2. The flexible connection structure of an ultrasonic transducer and a housing according to claim 1, wherein a vibration plate mounting groove is formed in a rigid side wall of the housing (10), and the elastic ring (3) is mounted in the vibration plate mounting groove, and then the vibration plate (2) is mounted in the elastic ring (3).

3. A flexible connection structure of an ultrasonic transducer and a housing as claimed in claim 2, wherein the outer ring of the elastic ring (3) is provided with a first mounting groove (301), and is mounted in a mosaic manner with the housing (10) through the first mounting groove (301).

4. A flexible connection structure of an ultrasonic transducer and a housing according to claim 3, wherein the elastic ring (3) is a silica gel ring and is integrally formed with the housing (10).

5. A flexible connection structure of an ultrasonic transducer and a housing according to claim 3, wherein the elastic ring (3) is a silicone ring, and the contact surface between the elastic ring (3) and the housing (10) is bonded by sealant.

6. The flexible connection structure of an ultrasonic transducer and a housing according to claim 2, wherein the inner ring of the elastic ring (3) is provided with a second mounting groove (302), and the vibration plate (2) is mounted in the second mounting groove (302) in a mosaic manner.

7. A flexible connection structure of an ultrasonic transducer and a housing according to claim 6, wherein the elastic ring (3) is a silica gel ring and is integrally formed with the vibrating plate (2).

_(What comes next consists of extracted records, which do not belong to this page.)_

Vitamin B6 metabolism in Corynebacterium durum F0235
Subsystem of 1035195.3 (emmamglass/ProbioticsAndWomensHealth), a genome-scale metabolic model of Corynebacterium durum F0235. It holds 3 reactions and 4 genes.
The model file names no subsystems; reactions are grouped by the subsystem or pathway that their identifiers have in BiGG, VMH, KEGG or MetaCyc.

- 4-(Phosphonooxy)-threonine + H2O -> 4-Hydroxy-L-threonine + Phosphate in the cytosol. O-Phospho-4-hydroxy-L-threonine phospho-lyase (adding water) (EC 4.2.3.1), encoded by cxe:FOB82_01040.
- Pyridoxol + NADP <-> Pyridoxal + NADPH + H+ in the cytosol. PYRIDOXINE-4-DEHYDROGENASE-RXN (EC 1.1.1.65), encoded by rru:Rru_A1059 or bur:Bcep18194_B2855.
- 4-(Phosphonooxy)-threonine + 2-Oxoglutarate <-> 2-Oxo-3-hydroxy-4-phosphobutanoate + L-Glutamate in the cytosol. O-Phospho-4-hydroxy-L-threonine:2-oxoglutarate aminotransferase (EC 2.6.1.52), encoded by caqu:CAQU_03585.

8. The flexible connection structure of an ultrasonic transducer and a housing according to claim 6, wherein the elastic ring (3) is a silicone ring, and the contact surface between the elastic ring (3) and the vibrating piece (2) is bonded by sealant.

9. A flexible connection structure of an ultrasonic transducer and a housing as claimed in claim 1, wherein a vibration plate mounting groove is provided on a non-rigid side wall of the housing (10) for mounting the vibration plate (2).

10. The flexible connection structure of an ultrasonic transducer and a housing according to claim 9, wherein the vibration plate (2) is fitted in the vibration plate mounting groove, and the vibration plate (2) and the non-rigid side wall of the housing (10) are integrally formed or the contact surface between the vibration plate (2) and the non-rigid side wall of the housing (10) is bonded by sealant.